▶ **TASK GOAL**:
Among the entries below, find the line with "[Reactions]", then quote it and each following line up to and including the line with "A1/A2: pldA (TAN611_0152).", and nothing else.

* * * * * * * * *

MetaCyc:L-Ndelta-acetylornithine biosynthesis in Arabidopsis thaliana
Subsystem of Model Exported from COBRA Toolbox (emilpaulitz/PCM), a genome-scale metabolic model of Arabidopsis thaliana. It holds 3 reactions and 4 genes.

- L-glutamic ⇌ H2O, water + H+, proton + (S)-1-pyrroline-5-carboxylate in the chloroplast. (spontaneous), no gene assigned. Rhea 28234, 28235; KEGG R03314; MetaNetX MNXR153703.
- H2O, water + L-Arginine ⇌ L-Ornithine + Urea in the chloroplast. L-arginine amidinohydrolase (EC 3.5.3.1), encoded by ARGAH2. Rhea 20569, 20570; KEGG R00551; MetaNetX MNXR95945. Imported from aragem model, gpr from Uniprot
- alpha-Ketoglutarate, 2-Oxoglutarate + L-Ornithine + H+, proton ⇌ Glutamate + L-glutamic in the chloroplast. L-ornithine:2-oxo-acid aminotransferase (EC 2.6.1.13), encoded by GRMZM2G119583_T02.CDS or GRMZM2G119583_T01.CDS or GRMZM2G005973_T01.CDS. Rhea 25160, 25161; KEGG R00667; MetaNetX MNXR102220. Evidence and GPR from Uniprot or BRENDA

Genes: ARGAH2, GRMZM2G119583_T02.CDS, GRMZM2G119583_T01.CDS, GRMZM2G005973_T01.CDS
# Ether lipid metabolism - Serratia sp. Tan611
KEGG pathway sert00565
Organism: Serratia sp. Tan611 (Prokaryotes > Bacteria > Enterobacteria > Serratia)
Only part of this genome's gene assignments is listed here.
Class: Metabolism > Lipid metabolism

[Reactions]
* O-1-Alk-1-enyl-2-acyl-sn-glycero-3-phosphoethanolamine => 1-(1-Alkenyl)-sn-glycero-3-phosphoethanolamine. O-1-Alk-1-enyl-2-acyl-sn-glycero-3-phosphoethanolamine + H2O <=> 1-(1-Alkenyl)-sn-glycero-3-phosphoethanolamine + Carboxylate (R07379, EC 3.1.1.4). Catalysed by phospholipase A1/A2: pldA (TAN611_0152).
* O-1-Alk-1-enyl-2-acyl-sn-glycero-3-phosphoethanolamine => 1-Alkenyl-2-acylglycerol. O-1-Alk-1-enyl-2-acyl-sn-glycero-3-phosphoethanolamine + H2O <=> 1-Alkenyl-2-acylglycerol + Ethanolamine phosphate (R07381, EC 3.1.4.3). Catalysed by phospholipase C: plcN (TAN611_4146).
* 1-Radyl-2-acyl-sn-glycero-3-phosphocholine => 1-Organyl-2-lyso-sn-glycero-3-phosphocholine. 1-Radyl-2-acyl-sn-glycero-3-phosphocholine + H2O <=> 1-Organyl-2-lyso-sn-glycero-3-phosphocholine + Carboxylate (R07387, EC 3.1.1.4). Catalysed by phospholipase A1/A2: pldA.
Further reactions
* (S)-3-Hydroxyhexadecanoyl-CoA <=> 3-Oxopalmitoyl-CoA. (S)-3-Hydroxyhexadecanoyl-CoA + NAD+ <=> 3-Oxopalmitoyl-CoA + NADH + H+ (R04737, EC 1.1.1.35). Catalysed by 3-hydroxyacyl-CoA dehydrogenase: AB3U99_18560.
* (S)-3-Hydroxytetradecanoyl-CoA <=> 3-Oxotetradecanoyl-CoA. (S)-3-Hydroxytetradecanoyl-CoA + NAD+ <=> 3-Oxotetradecanoyl-CoA + NADH (R04739, EC 1.1.1.35). Catalysed by 3-hydroxyacyl-CoA dehydrogenase: AB3U99_18560.
* (S)-3-Hydroxydodecanoyl-CoA <=> 3-Oxododecanoyl-CoA. (S)-3-Hydroxydodecanoyl-CoA + NAD+ <=> 3-Oxododecanoyl-CoA + NADH + H+ (R04741, EC 1.1.1.35). Catalysed by 3-hydroxyacyl-CoA dehydrogenase: AB3U99_18560.
* (S)-Hydroxydecanoyl-CoA <=> 3-Oxodecanoyl-CoA. (S)-Hydroxydecanoyl-CoA + NAD+ <=> 3-Oxodecanoyl-CoA + NADH + H+ (R04743, EC 1.1.1.35). Catalysed by 3-hydroxyacyl-CoA dehydrogenase: AB3U99_18560.
* (S)-3-Hydroxyoctanoyl-CoA <=> 3-Oxooctanoyl-CoA. (S)-3-Hydroxyoctanoyl-CoA + NAD+ <=> 3-Oxooctanoyl-CoA + NADH + H+ (R04745, EC 1.1.1.35). Catalysed by 3-hydroxyacyl-CoA dehydrogenase: AB3U99_18560.
* (S)-Hydroxyhexanoyl-CoA <=> 3-Oxohexanoyl-CoA. (S)-Hydroxyhexanoyl-CoA + NAD+ <=> 3-Oxohexanoyl-CoA + NADH + H+ (R04748, EC 1.1.1.35). Catalysed by 3-hydroxyacyl-CoA dehydrogenase: AB3U99_18560.
* (S)-3-Hydroxybutanoyl-CoA <=> Acetoacetyl-CoA. (S)-3-Hydroxybutanoyl-CoA + NAD+ <=> Acetoacetyl-CoA + NADH + H+ (R01975, EC 1.1.1.35). Catalysed by 3-hydroxyacyl-CoA dehydrogenase: AB3U99_18560.
* Catechol <=> 2-Hydroxymuconate semialdehyde. Catechol + Oxygen <=> 2-Hydroxymuconate semialdehyde (R00816, EC 1.13.11.2). Catalysed by catechol 2,3-dioxygenase: AB3U99_03225.
* 2-Hydroxymuconate <=> gamma-Oxalocrotonate (R03966, EC 5.3.2.6). Catalysed by 4-oxalocrotonate tautomerase: AB3U99_22790.
* Acetaldehyde <=> Acetyl-CoA. Acetaldehyde + CoA + NAD+ <=> Acetyl-CoA + NADH + H+ (R00228, EC 1.2.1.10). Catalysed by acetaldehyde dehydrogenase (acetylating): AB3U99_03075; acetaldehyde dehydrogenase / alcohol dehydrogenase: adhE (AB3U99_19330).
* 4-Methylcatechol <=> 2-Hydroxy-5-methyl-cis,cis-muconic semialdehyde. 4-Methylcatechol + Oxygen <=> 2-Hydroxy-5-methyl-cis,cis-muconic semialdehyde (R05295, EC 1.13.11.2). Catalysed by catechol 2,3-dioxygenase: AB3U99_03225.
* 2-Hydroxy-5-methyl-cis,cis-muconate <=> 2-Oxo-5-methyl-cis-muconate (R05389, EC 5.3.2.6). Catalysed by 4-oxalocrotonate tautomerase: AB3U99_22790.
* Phosphoenolpyruvate <=> Oxaloacetate. Orthophosphate + Oxaloacetate <=> H2O + Phosphoenolpyruvate + CO2 (R00345, EC 4.1.1.31). Catalysed by phosphoenolpyruvate carboxylase: ppc (AB3U99_13060).
* 2-Oxoglutarate <=> L-Glutamate. L-Glutamate + NADP+ + H2O <=> 2-Oxoglutarate + Ammonia + NADPH + H+ (R00248, EC 1.4.1.13, 1.4.1.4). Catalysed by glutamate dehydrogenase (NADP+): gdhA (AB3U99_07385); glutamate synthase (NADPH) large chain: gltB (AB3U99_12340); glutamate synthase (NADPH) small chain: gltD (AB3U99_12345), AB3U99_20150.
* 5'-Methylthioadenosine <=> 5-Methylthio-D-ribose. 5'-Methylthioadenosine + H2O <=> Adenine + 5-Methylthio-D-ribose (R01401, EC 3.2.2.9). Catalysed by adenosylhomocysteine nucleosidase: mtnN.
* 5'-Methylthioadenosine <=> S-Methyl-5-thio-D-ribose 1-phosphate. 5'-Methylthioadenosine + Orthophosphate <=> Adenine + S-Methyl-5-thio-D-ribose 1-phosphate (R01402, EC 2.4.2.28). Catalysed by purine-nucleoside/S-methyl-5'-thioadenosine phosphorylase / adenosine deaminase: pgeF.
* trans-Anhydromevalonate 5-phosphate <=> Isopentenyl phosphate. trans-Anhydromevalonate 5-phosphate <=> Isopentenyl phosphate + CO2 (R12895, EC 4.1.1.126). Catalysed by flavin prenyltransferase: AB3U99_20340.
* CTP + D-Ribitol 5-phosphate <=> CDP-ribitol. CTP + D-Ribitol 5-phosphate <=> Diphosphate + CDP-ribitol (R02921, EC 2.7.7.40). Catalysed by D-ribitol-5-phosphate cytidylyltransferase: AB3U99_19965.
* 5-Oxopentanoate <=> Glutarate. 5-Oxopentanoate + NAD+ + H2O <=> Glutarate + NADH + H+ (R02401, EC 1.2.1.20). Catalysed by succinate-semialdehyde dehydrogenase / glutarate-semialdehyde dehydrogenase: AB3U99_20065.
* L-Lysine <=> D-Lysine (R00460, EC 5.1.1.10). Catalysed by amino-acid racemase: AB3U99_03235.
* Hydroxypyruvate <=> D-Glycerate. D-Glycerate + NAD+ <=> Hydroxypyruvate + NADH + H+ (R01388, EC 1.1.1.26). Catalysed by glyoxylate reductase: AB3U99_20690.
* D-Glycerate <=> 2-Phospho-D-glycerate. D-Glycerate + ATP <=> 2-Phospho-D-glycerate + ADP (R08572, EC 2.7.1.165). Catalysed by glycerate 2-kinase: AB3U99_01735, AB3U99_09490, AB3U99_20820.
* 2-Phosphoglycolate <=> Glycolate. 2-Phosphoglycolate + H2O <=> Glycolate + Orthophosphate (R01334, EC 3.1.3.18). Catalysed by phosphoglycolate phosphatase: AB3U99_18940.
* Uridine <=> alpha-D-Ribose 1-phosphate. Uridine + Orthophosphate <=> Uracil + alpha-D-Ribose 1-phosphate (R01876, EC 2.4.2.2). Catalysed by pyrimidine-nucleoside phosphorylase: AB3U99_14820.
* 4-Hydroxybenzoate + all-trans-Polyprenyl diphosphate <=> 4-Hydroxy-3-polyprenylbenzoate. all-trans-Polyprenyl diphosphate + 4-Hydroxybenzoate <=> 4-Hydroxy-3-polyprenylbenzoate + Diphosphate (R05000, EC 2.5.1.39). Catalysed by 4-hydroxybenzoate polyprenyltransferase: AB3U99_20335.
* 4-Hydroxy-3-polyprenylbenzoate <=> 2-Polyprenylphenol. 2-Polyprenylphenol + CO2 <=> 4-Hydroxy-3-polyprenylbenzoate (R04985, EC 4.1.1.98). Catalysed by 4-hydroxy-3-polyprenylbenzoate decarboxylase: AB3U99_20330; flavin prenyltransferase: AB3U99_20340.
* 2-Methoxy-6-all-trans-polyprenyl-1,4-benzoquinol <=> 5-Methoxy-2-methyl-3-(all-trans-polyprenyl)benzene-1,4-diol. S-Adenosyl-L-methionine + 2-Methoxy-6-all-trans-polyprenyl-1,4-benzoquinol <=> S-Adenosyl-L-homocysteine + 5-Methoxy-2-methyl-3-(all-trans-polyprenyl)benzene-1,4-diol (R09737, EC 2.1.1.201). Catalysed by demethylmenaquinone methyltransferase / 2-methoxy-6-polyprenyl-1,4-benzoquinol methylase: AB3U99_14525.
* UDP-glucose <=> UDP-glucuronate. UDP-glucose + H2O + 2 NAD+ <=> UDP-glucuronate + 2 NADH + 2 H+ (R00286, EC 1.1.1.22). Catalysed by UDPglucose 6-dehydrogenase: AB3U99_20465, AB3U99_21910.
* D-Xylulose <=> D-Xylulose 5-phosphate. ATP + D-Xylulose <=> ADP + D-Xylulose 5-phosphate (R01639, EC 2.7.1.17). Catalysed by xylulokinase: xylB (AB3U99_16955).
* (3S)-3-Hydroxyadipyl-CoA <=> 3-Oxoadipyl-CoA. (3S)-3-Hydroxyadipyl-CoA + NAD+ <=> 3-Oxoadipyl-CoA + NADH + H+ (R06941, EC 1.1.1.157). Catalysed by 3-hydroxybutyryl-CoA dehydrogenase: AB3U99_07420.
* L-Leucine <=> 4-Methyl-2-oxopentanoate. L-Leucine + 2-Oxoglutarate <=> 4-Methyl-2-oxopentanoate + L-Glutamate (R01090, EC 2.6.1.42). Catalysed by branched-chain amino acid aminotransferase: AB3U99_12310.
* 4-Methyl-2-oxopentanoate + Thiamin diphosphate <=> 3-Methyl-1-hydroxybutyl-ThPP + CO2 (R07601, EC 1.2.4.4). Catalysed by 2-oxoisovalerate dehydrogenase E1 component subunit alpha: AB3U99_15280; 2-oxoisovalerate dehydrogenase E1 component subunit beta: AB3U99_15275.
* 3-Methyl-1-hydroxybutyl-ThPP + Enzyme N6-(lipoyl)lysine <=> [Dihydrolipoyllysine-residue (2-methylpropanoyl)transferase] S-(3-methylbutanoyl)dihydrolipoyllysine + Thiamin diphosphate (R07602, EC 1.2.4.4). Catalysed by 2-oxoisovalerate dehydrogenase E1 component subunit alpha: AB3U99_15280; 2-oxoisovalerate dehydrogenase E1 component subunit beta: AB3U99_15275.
* [Dihydrolipoyllysine-residue (2-methylpropanoyl)transferase] S-(3-methylbutanoyl)dihydrolipoyllysine <=> 3-Methylbutanoyl-CoA + Enzyme N6-(dihydrolipoyl)lysine. 3-Methylbutanoyl-CoA + Enzyme N6-(dihydrolipoyl)lysine <=> CoA + [Dihydrolipoyllysine-residue (2-methylpropanoyl)transferase] S-(3-methylbutanoyl)dihydrolipoyllysine (R04097, EC 2.3.1.168). Catalysed by 2-oxoisovalerate dehydrogenase E2 component (dihydrolipoyl transacylase): AB3U99_15270.
* Oxaloacetate <=> L-Aspartate. L-Aspartate + 2-Oxoglutarate <=> Oxaloacetate + L-Glutamate (R00355, EC 2.6.1.1). Catalysed by aspartate aminotransferase: AB3U99_14370.
* Indoleglycerol phosphate <=> Indole. Indoleglycerol phosphate <=> Indole + D-Glyceraldehyde 3-phosphate (R02340, EC 4.2.1.20). Catalysed by tryptophan synthase alpha chain: trpA; tryptophan synthase beta chain: trpB.
* Acetate <=> Acetyl-CoA. ATP + Acetate + CoA <=> AMP + Diphosphate + Acetyl-CoA (R00235, EC 6.2.1.1). Catalysed by acetyl-CoA synthetase: AB3U99_17375, acsA (AB3U99_23575).
* 5,10-Methylenetetrahydrofolate <=> 5-Methyltetrahydrofolate. 5-Methyltetrahydrofolate + NAD+ <=> 5,10-Methylenetetrahydrofolate + NADH + H+ (R07168, EC 1.5.1.54). Catalysed by methionine synthase / methylenetetrahydrofolate reductase (NADH): AB3U99_12050.
* 2-Oxo-3-hydroxy-4-phosphobutanoate <=> O-Phospho-4-hydroxy-L-threonine. O-Phospho-4-hydroxy-L-threonine + 2-Oxoglutarate <=> 2-Oxo-3-hydroxy-4-phosphobutanoate + L-Glutamate (R05085, EC 2.6.1.52). Catalysed by phosphoserine aminotransferase: serC.
* Thiamin monophosphate <=> Thiamine. Thiamin monophosphate + H2O <=> Thiamine + Orthophosphate (R02135, EC 3.1.3.1, 3.1.3.100). Catalysed by alkaline phosphatase: AB3U99_15420; ribosome biogenesis GTPase / thiamine phosphate phosphatase: rsgA (AB3U99_09615), rsgA (AB3U99_13940).
* Thiamine <=> Thiamin diphosphate. ATP + Thiamine <=> AMP + Thiamin diphosphate (R00619, EC 2.7.6.2). Catalysed by thiamine pyrophosphokinase: AB3U99_09620.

* * * * * * * * *

▶ **FINISHED EXERCISE**:
[Reactions]
* O-1-Alk-1-enyl-2-acyl-sn-glycero-3-phosphoethanolamine => 1-(1-Alkenyl)-sn-glycero-3-phosphoethanolamine. O-1-Alk-1-enyl-2-acyl-sn-glycero-3-phosphoethanolamine + H2O <=> 1-(1-Alkenyl)-sn-glycero-3-phosphoethanolamine + Carboxylate (R07379, EC 3.1.1.4). Catalysed by phospholipase A1/A2: pldA (TAN611_0152).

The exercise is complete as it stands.